== DATA SHOWN
# Microbial metabolism in diverse environments - Deinococcus actinosclerus (part 2 of 2)
KEGG pathway dab01120
Organism: Deinococcus actinosclerus (Prokaryotes > Bacteria > Deinococcota > Deinococcus)

Further reactions:
- 4-Phospho-L-aspartate <=> L-Aspartate 4-semialdehyde. L-Aspartate 4-semialdehyde + Orthophosphate + NADP+ <=> 4-Phospho-L-aspartate + NADPH + H+ (R02291, EC 1.2.1.11). Catalysed by aspartate-semialdehyde dehydrogenase: AUC44_11840.
- 2-Hydroxycyclohexane-1-carbonyl-CoA <=> 2-Oxocyclohexane-1-carbonyl-CoA. 2-Hydroxycyclohexane-1-carbonyl-CoA + NAD+ <=> 2-Oxocyclohexane-1-carbonyl-CoA + NADH + H+ (R05582, EC 1.1.1.-). Catalysed by 2-hydroxycyclohexanecarboxyl-CoA dehydrogenase: AUC44_04750.
- D-Fructose 6-phosphate <=> D-Fructose 1,6-bisphosphate. ATP + D-Fructose 6-phosphate <=> ADP + D-Fructose 1,6-bisphosphate (R00756, EC 2.7.1.11). Catalysed by 6-phosphofructokinase 1: AUC44_10310.
- Oxaloacetate <=> Phosphoenolpyruvate. ATP + Oxaloacetate <=> ADP + Phosphoenolpyruvate + CO2 (R00341, EC 4.1.1.49). Catalysed by phosphoenolpyruvate carboxykinase (ATP): AUC44_08710.
- 2-Oxo-2,3-dihydrofuran-5-acetate <=> 3-Oxoadipate. 2-Oxo-2,3-dihydrofuran-5-acetate + H2O <=> 3-Oxoadipate (R02991, EC 3.1.1.24). Catalysed by 3-oxoadipate enol-lactonase: AUC44_09210.
- 3-(Methylthio)propanoyl-CoA <=> 3-(Methylthio)acryloyl-CoA. 3-(Methylthio)propanoyl-CoA + Acceptor <=> 3-(Methylthio)acryloyl-CoA + Reduced acceptor (R11130, EC 1.3.99.41). Catalysed by 3-(methylsulfanyl)propanoyl-CoA dehydrogenase: AUC44_00960.
- Acetaldehyde <=> Acetate. Acetaldehyde + NAD+ + H2O <=> Acetate + NADH + H+ (R00710, EC 1.2.1.3). Catalysed by aldehyde dehydrogenase (NAD+): AUC44_14275.
- Glycolate <=> Glyoxylate. Glycolate + Oxygen <=> Glyoxylate + Hydrogen peroxide (R00475, EC 1.1.3.15). Catalysed by glycolate dehydrogenase FAD-linked subunit: AUC44_06315; glycolate dehydrogenase iron-sulfur subunit: AUC44_06310.
- Glycolate <=> Glyoxylate. Glycolate + Acceptor <=> Glyoxylate + Reduced acceptor (R00476, EC 1.1.99.14). Catalysed by glycolate dehydrogenase FAD-linked subunit: AUC44_06315; glycolate dehydrogenase iron-sulfur subunit: AUC44_06310.
- Pyruvate <=> Phosphoenolpyruvate. ATP + Pyruvate <=> ADP + Phosphoenolpyruvate (R00200, EC 2.7.1.40). Catalysed by pyruvate kinase: AUC44_00020.
- Pyruvate <=> Acetyl-CoA. Pyruvate + CoA + NAD+ <=> Acetyl-CoA + CO2 + NADH + H+ (R00209, EC 1.2.1.104). Catalysed by pyruvate dehydrogenase E1 component subunit alpha: AUC44_12825; pyruvate dehydrogenase E1 component subunit beta: AUC44_12830; pyruvate dehydrogenase E1 component: AUC44_02735; dihydrolipoyl dehydrogenase: AUC44_14960, AUC44_15135; pyruvate dehydrogenase E2 component (dihydrolipoyllysine-residue acetyltransferase): AUC44_02740.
====
• _ASSIGNMENT_: Print only these lines, please. They run from the start of the entries above to the line containing "- D-Fructose 6-phosphate", both ends included, and must match exactly.

• _SOLUTION FOR THIS PROBLEM_:
# Microbial metabolism in diverse environments - Deinococcus actinosclerus (part 2 of 2)
KEGG pathway dab01120
Organism: Deinococcus actinosclerus (Prokaryotes > Bacteria > Deinococcota > Deinococcus)

Further reactions:
- 4-Phospho-L-aspartate <=> L-Aspartate 4-semialdehyde. L-Aspartate 4-semialdehyde + Orthophosphate + NADP+ <=> 4-Phospho-L-aspartate + NADPH + H+ (R02291, EC 1.2.1.11). Catalysed by aspartate-semialdehyde dehydrogenase: AUC44_11840.
- 2-Hydroxycyclohexane-1-carbonyl-CoA <=> 2-Oxocyclohexane-1-carbonyl-CoA. 2-Hydroxycyclohexane-1-carbonyl-CoA + NAD+ <=> 2-Oxocyclohexane-1-carbonyl-CoA + NADH + H+ (R05582, EC 1.1.1.-). Catalysed by 2-hydroxycyclohexanecarboxyl-CoA dehydrogenase: AUC44_04750.
- D-Fructose 6-phosphate <=> D-Fructose 1,6-bisphosphate. ATP + D-Fructose 6-phosphate <=> ADP + D-Fructose 1,6-bisphosphate (R00756, EC 2.7.1.11). Catalysed by 6-phosphofructokinase 1: AUC44_10310.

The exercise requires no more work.